• [Provided data]:
========
A KEGG organism pathway
Organism: Xanthomonas vasicola pv. vasculorum (Prokaryotes > Bacteria > other Gammaproteobacteria > Xanthomonas)

Reactions:
D-Glucose 1-phosphate => dTDP-glucose. dTTP + D-Glucose 1-phosphate <=> Diphosphate + dTDP-glucose (R02328, EC 2.7.7.24). Catalysed by glucose-1-phosphate thymidylyltransferase: rfbA (C7V42_18375).
dTDP-glucose => dTDP-4-oxo-6-deoxy-D-glucose. dTDP-glucose <=> dTDP-4-oxo-6-deoxy-D-glucose + H2O (R06513, EC 4.2.1.46). Catalysed by dTDP-glucose 4,6-dehydratase: rfbB (C7V42_18380).

Name of this pathway: Acarbose and validamycin biosynthesis - Xanthomonas vasicola pv. vasculorum
KEGG pathway xva00525
Class: Metabolism > Biosynthesis of other secondary metabolites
========
• [Exercise directions]: Write the listing out again in full, exactly as it stands above.

• [Exercise output]:
A KEGG organism pathway
Organism: Xanthomonas vasicola pv. vasculorum (Prokaryotes > Bacteria > other Gammaproteobacteria > Xanthomonas)

Reactions:
D-Glucose 1-phosphate => dTDP-glucose. dTTP + D-Glucose 1-phosphate <=> Diphosphate + dTDP-glucose (R02328, EC 2.7.7.24). Catalysed by glucose-1-phosphate thymidylyltransferase: rfbA (C7V42_18375).
dTDP-glucose => dTDP-4-oxo-6-deoxy-D-glucose. dTDP-glucose <=> dTDP-4-oxo-6-deoxy-D-glucose + H2O (R06513, EC 4.2.1.46). Catalysed by dTDP-glucose 4,6-dehydratase: rfbB (C7V42_18380).

Name of this pathway: Acarbose and validamycin biosynthesis - Xanthomonas vasicola pv. vasculorum
KEGG pathway xva00525
Class: Metabolism > Biosynthesis of other secondary metabolites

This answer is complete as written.